* _TASK OBJECTIVE_
All entries below must be given again exactly as they stand.
*** Opening of AVAILABLE DATA ***
Organism: Desmonostoc muscorum LEGE 12446. Proteins placed by automatic annotation (unreviewed entries).

Sub-pathway: (S)-tetrahydrodipicolinate from L-aspartate
Step 1 of 4: aspartate kinase (EC 2.7.2.4). Genes: IQ276_27680 (A0A8J6ZZ48)
  L-aspartate + ATP = 4-phospho-L-aspartate + ADP [RHEA:23776]
Step 2 of 4: aspartate-semialdehyde dehydrogenase (EC 1.2.1.11). Genes: asd (IQ276_23650, A0A8J7DF11)
  L-aspartate 4-semialdehyde + phosphate + NADP(+) = 4-phospho-L-aspartate + NADPH + H(+) [RHEA:24284]
Step 3 of 4: 4-hydroxy-tetrahydrodipicolinate synthase (EC 4.3.3.7). Genes: dapA (IQ276_23655, A0A8J7DCW9)
  L-aspartate 4-semialdehyde + pyruvate = (2S,4S)-4-hydroxy-2,3,4,5-tetrahydrodipicolinate + H2O + H(+) [RHEA:34171]
Step 4 of 4: 4-hydroxy-tetrahydrodipicolinate reductase (EC 1.17.1.8). Genes: dapB (IQ276_27110, A0A8J7D461)
  (S)-2,3,4,5-tetrahydrodipicolinate + NAD(+) + H2O = (2S,4S)-4-hydroxy-2,3,4,5-tetrahydrodipicolinate + NADH + H(+) [RHEA:35323]
  (S)-2,3,4,5-tetrahydrodipicolinate + NADP(+) + H2O = (2S,4S)-4-hydroxy-2,3,4,5-tetrahydrodipicolinate + NADPH + H(+) [RHEA:35331]

Sub-pathway: LL-2,6-diaminopimelate from (S)-tetrahydrodipicolinate (aminotransferase route)
Step 1 of 1: LL-diaminopimelate aminotransferase (EC 2.6.1.83). Genes: dapL (IQ276_37590, A0A8J7A389), dapL (IQ276_22545, A0A8J7DHY0)
  (2S,6S)-2,6-diaminopimelate + 2-oxoglutarate = (S)-2,3,4,5-tetrahydrodipicolinate + L-glutamate + H2O + H(+) [RHEA:23988]

Sub-pathway: DL-2,6-diaminopimelate from LL-2,6-diaminopimelate
Step 1 of 1: diaminopimelate epimerase (EC 5.1.1.7). Genes: dapF (IQ276_02990, A0A8J6ZI54), dapF (IQ276_34135, A0A8J6ZUN2)
  (2S,6S)-2,6-diaminopimelate = meso-2,6-diaminopimelate [RHEA:15393]

Sub-pathway: L-lysine from DL-2,6-diaminopimelate
Step 1 of 1: diaminopimelate decarboxylase (EC 4.1.1.20). Genes: lysA (IQ276_08860, A0A8J7D9R9)
  meso-2,6-diaminopimelate + H(+) = L-lysine + CO2 [RHEA:15101]

Pathway: L-lysine biosynthesis via DAP pathway (amino-acid biosynthesis) in Desmonostoc muscorum LEGE 12446.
*** Close of AVAILABLE DATA ***
* _RESULT OF THIS EXERCISE_
Organism: Desmonostoc muscorum LEGE 12446. Proteins placed by automatic annotation (unreviewed entries).

Sub-pathway: (S)-tetrahydrodipicolinate from L-aspartate
Step 1 of 4: aspartate kinase (EC 2.7.2.4). Genes: IQ276_27680 (A0A8J6ZZ48)
  L-aspartate + ATP = 4-phospho-L-aspartate + ADP [RHEA:23776]
Step 2 of 4: aspartate-semialdehyde dehydrogenase (EC 1.2.1.11). Genes: asd (IQ276_23650, A0A8J7DF11)
  L-aspartate 4-semialdehyde + phosphate + NADP(+) = 4-phospho-L-aspartate + NADPH + H(+) [RHEA:24284]
Step 3 of 4: 4-hydroxy-tetrahydrodipicolinate synthase (EC 4.3.3.7). Genes: dapA (IQ276_23655, A0A8J7DCW9)
  L-aspartate 4-semialdehyde + pyruvate = (2S,4S)-4-hydroxy-2,3,4,5-tetrahydrodipicolinate + H2O + H(+) [RHEA:34171]
Step 4 of 4: 4-hydroxy-tetrahydrodipicolinate reductase (EC 1.17.1.8). Genes: dapB (IQ276_27110, A0A8J7D461)
  (S)-2,3,4,5-tetrahydrodipicolinate + NAD(+) + H2O = (2S,4S)-4-hydroxy-2,3,4,5-tetrahydrodipicolinate + NADH + H(+) [RHEA:35323]
  (S)-2,3,4,5-tetrahydrodipicolinate + NADP(+) + H2O = (2S,4S)-4-hydroxy-2,3,4,5-tetrahydrodipicolinate + NADPH + H(+) [RHEA:35331]

Sub-pathway: LL-2,6-diaminopimelate from (S)-tetrahydrodipicolinate (aminotransferase route)
Step 1 of 1: LL-diaminopimelate aminotransferase (EC 2.6.1.83). Genes: dapL (IQ276_37590, A0A8J7A389), dapL (IQ276_22545, A0A8J7DHY0)
  (2S,6S)-2,6-diaminopimelate + 2-oxoglutarate = (S)-2,3,4,5-tetrahydrodipicolinate + L-glutamate + H2O + H(+) [RHEA:23988]

Sub-pathway: DL-2,6-diaminopimelate from LL-2,6-diaminopimelate
Step 1 of 1: diaminopimelate epimerase (EC 5.1.1.7). Genes: dapF (IQ276_02990, A0A8J6ZI54), dapF (IQ276_34135, A0A8J6ZUN2)
  (2S,6S)-2,6-diaminopimelate = meso-2,6-diaminopimelate [RHEA:15393]

Sub-pathway: L-lysine from DL-2,6-diaminopimelate
Step 1 of 1: diaminopimelate decarboxylase (EC 4.1.1.20). Genes: lysA (IQ276_08860, A0A8J7D9R9)
  meso-2,6-diaminopimelate + H(+) = L-lysine + CO2 [RHEA:15101]

Pathway: L-lysine biosynthesis via DAP pathway (amino-acid biosynthesis) in Desmonostoc muscorum LEGE 12446.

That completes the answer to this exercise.